In the past half-century, there have been many successful examples of the use of albumin as a potent biomaterial for biomedicine, including as a carrier to deliver a wide range of drugs as well as bioactive gases to proteins [95,96,97,98,99]. Since these albumin-associated pharmaceuticals and medical preparations have several inherent problems, such as stability, the amount of drug that can be encapsulated, and targeting capacity, these issues may be compensated for by fusing with a liposome.

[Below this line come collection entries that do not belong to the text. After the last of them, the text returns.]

1496.3129.PATRIC.KEGGprot.bhi (csbl/cdifficile_diet_interactions): genome-scale metabolic model of an organism or community that the file does not name
File 1496.3129.PATRIC.KEGGprot.bhi.sbml in the GitHub repository csbl/cdifficile_diet_interactions.

The model has 1108 reactions, 1213 metabolites and 1202 genes. Metabolites by compartment: cytosol 1166, extracellular 47.
The model file names no subsystems; reactions are grouped by the subsystem or pathway that their identifiers have in BiGG, VMH, KEGG or MetaCyc.

Subsystems (reactions, genes):
- Reactions with no subsystem: 108, 179
- Purine metabolism: 73, 83
- Pyrimidine metabolism: 58, 55
- Exchange and demand reactions: 48, 0
- Transport: 40, 0
- Porphyrin and chlorophyll metabolism: 39, 44
- Glycolysis / Gluconeogenesis: 28, 65
- Cysteine and methionine metabolism: 26, 40
- Arginine and proline metabolism: 24, 48
- Fatty acid biosynthesis: 22, 15
- Fructose and mannose metabolism: 21, 72
- Glycine, serine and threonine metabolism: 20, 30
- Alanine, aspartate and glutamate metabolism: 20, 38
- Amino sugar and nucleotide sugar metabolism: 17, 27
- Pentose phosphate pathway: 16, 32
- Starch and sucrose metabolism: 16, 35
- Nicotinate and nicotinamide metabolism: 16, 17
- Methane metabolism: 15, 29
- Ubiquinone and other terpenoid-quinone biosynthesis: 15, 28
- Phenylalanine, tyrosine and tryptophan biosynthesis: 15, 23
- Glycerophospholipid metabolism: 14, 21
- Histidine metabolism: 14, 21
- One carbon pool by folate: 14, 8
- Phenylalanine metabolism: 13, 35
- Galactose metabolism: 13, 40
- Pantothenate and CoA biosynthesis: 13, 13
- Valine, leucine and isoleucine biosynthesis: 13, 7
- Lysine biosynthesis: 12, 35
- Folate biosynthesis: 12, 17
- Terpenoid backbone biosynthesis: 12, 14
- Biosynthesis of unsaturated fatty acids: 11, 5
- Pentose and glucuronate interconversions: 10, 18
- Riboflavin metabolism: 10, 15
- Vitamin B6 metabolism: 10, 5
- Tryptophan metabolism: 10, 11
- Glyoxylate and dicarboxylate metabolism: 9, 18
- Pyruvate metabolism: 9, 26
- Thiamine metabolism: 9, 17
- Propanoate metabolism: 8, 13
- Peptidoglycan biosynthesis: 8, 10
- Fatty Acid Degradation: 8, 17
- Drug metabolism - other enzymes: 8, 13
- Glycerolipid metabolism: 8, 14
- Selenocompound metabolism: 8, 27
- Glutathione metabolism: 8, 8
- Nitrogen metabolism: 7, 17
- Butanoate metabolism: 7, 17
- Chloroalkane and chloroalkene degradation: 7, 8
- Chlorocyclohexane and chlorobenzene degradation: 7, 4
- Toluene degradation: 7, 4
- Streptomycin biosynthesis: 6, 16
- Valine, leucine and isoleucine degradation: 6, 3
- Glucosinolate biosynthesis: 6, 1
- Ascorbate and aldarate metabolism: 5, 14
- Citrate cycle (TCA cycle): 5, 5
- Cyanoamino acid metabolism: 5, 5
- Aminobenzoate degradation: 5, 9
- Tyrosine metabolism: 5, 7
- Benzoate degradation: 4, 9
- Lipopolysaccharide biosynthesis: 4, 4
- D-Arginine and D-ornithine metabolism: 4, 4
- Lysine degradation: 4, 4
- Sulfur metabolism: 4, 6
- D-Glutamine and D-glutamate metabolism: 4, 5
- Phenylpropanoid biosynthesis: 4, 4
- beta-Alanine metabolism: 4, 4
- Monoterpenoid biosynthesis: 4, 1
- Taurine and hypotaurine metabolism: 3, 5
- Biotin metabolism: 3, 4
- Lipoic acid metabolism: 3, 4
- Styrene degradation: 3, 6
- Drug metabolism - cytochrome P450: 3, 2
- D-Alanine metabolism: 3, 6
- Limonene and pinene degradation: 3, 4
- fatty acid beta-oxidation II (peroxisome): 3, 6
- Fluorobenzoate degradation: 3, 3
- Carbon fixation in photosynthetic organisms: 2, 8
- molybdenum cofactor biosynthesis: 2, 9
- Carbon fixation pathways in prokaryotes: 2, 2
- Caprolactam degradation: 2, 4
- Naphthalene degradation: 2, 5
- Butirosin and neomycin biosynthesis: 2, 3
- Fatty acid elongation: 2, 5
- dTDP-3-acetamido-alpha-D-fucose biosynthesis: 2, 2
- Phosphonate and phosphinate metabolism: 2, 2
- Synthesis and degradation of ketone bodies: 2, 2
- Arachidonic acid metabolism: 2, 1
- Sphingolipid metabolism: 2, 2
- Inositol phosphate metabolism: 2, 3
- Biosynthesis of ansamycins: 1, 6
- Biosynthesis of 12-, 14- and 16-membered macrolides: 1, 1
- enterobacterial common antigen biosynthesis: 1, 2
- C5-Branched dibasic acid metabolism: 1, 1
- Biosynthesis of vancomycin group antibiotics: 1, 2
- Xylene degradation: 1, 1
- N-Glycan biosynthesis: 1, 2
- superpathway of (Kdo)2-lipid A biosynthesis: 1, 3
- Metabolism of xenobiotics by cytochrome P450: 1, 2
- Retinol metabolism: 1, 2
- nylon-6 oligomer degradation: 1, 1
- Ether lipid metabolism: 1, 1
- Geraniol degradation: 1, 1
- cyanate degradation: 1, 2
- Carotenoid biosynthesis: 1, 1
- trehalose degradation I (low osmolarity): 1, 5
- S-methyl-5'-thioadenosine degradation III: 1, 5
- vancomycin resistance I: 1, 1
- Steroid hormone biosynthesis: 1, 1
- acetyl-CoA fermentation to butanoate II: 1, 1
- glycerol degradation V: 1, 3
- pyruvate fermentation to acetate and lactate I: 1, 5
- Aminoacyl-tRNA biosynthesis: 1, 1
- superpathway of cytosolic glycolysis (plants), pyruvate dehydrogenase and TCA cycle: 1, 2
- citrate lyase activation: 1, 1
- Steroid degradation: 1, 1
- Biosynthesis of siderophore group nonribosomal peptides: 1, 1
- Tropane, piperidine and pyridine alkaloid biosynthesis: 1, 2
- oleoresin monoterpene volatiles biosynthesis: 1, 0
- L-histidine degradation I: 1, 0
- L-lysine biosynthesis I: 1, 0
- ATP biosynthesis: 1, 0
- poly(ribitol phosphate) wall teichoic acid biosynthesis I (B. subtilis): 1, 0
- L-methionine biosynthesis IV (archaea): 1, 0
- nitrate reduction I (denitrification): 1, 0
- 4-aminophenol degradation: 1, 0
- assimilatory sulfate reduction II: 1, 0
- rubber biosynthesis: 1, 0
- iron reduction and absorption: 1, 0
- 1,3-propanediol biosynthesis (engineered): 1, 0

Biomass reaction Biomass Reaction: 0.4 Protein biosynthesis + 0.15 RNA transcription + 0.05 DNA replication + 0.05 Lipid + 0.2 Cell Wall polymer + 0.2 Cofactor Pool + 20 H2O + 20 ATP => Biomass + 20 ADP + 20 Phosphate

A substantial body of scientific experimental evidence is available to show that albumin-coated liposomes and albumin-encapsulated liposomes are promising carriers for a variety of substances including genes, proteins/peptides, and hydrophobic substances. Such research shows the practical advantages of albumin-associated liposomes over general PEGylated liposomes and albumin-based DDS preparations for the delivery of hydrophobic and hydrophilic substances, the removal of immunogenetics of PEG, improved biocompatibility, and prolonged blood retention. Albumin can compensate for some of the drawbacks associated with the use of liposomes and vice versa. Although preclinical evidence for medical applications of albumin-coated liposomes and albumin-encapsulated liposomes is limited, these albumin-associated liposomes can be used as versatile carriers for treating a variety of solid cancers and inflammatory disorders. Further studies on the albumin in liposome-based DDS are warranted to expand its application as a drug delivery carrier.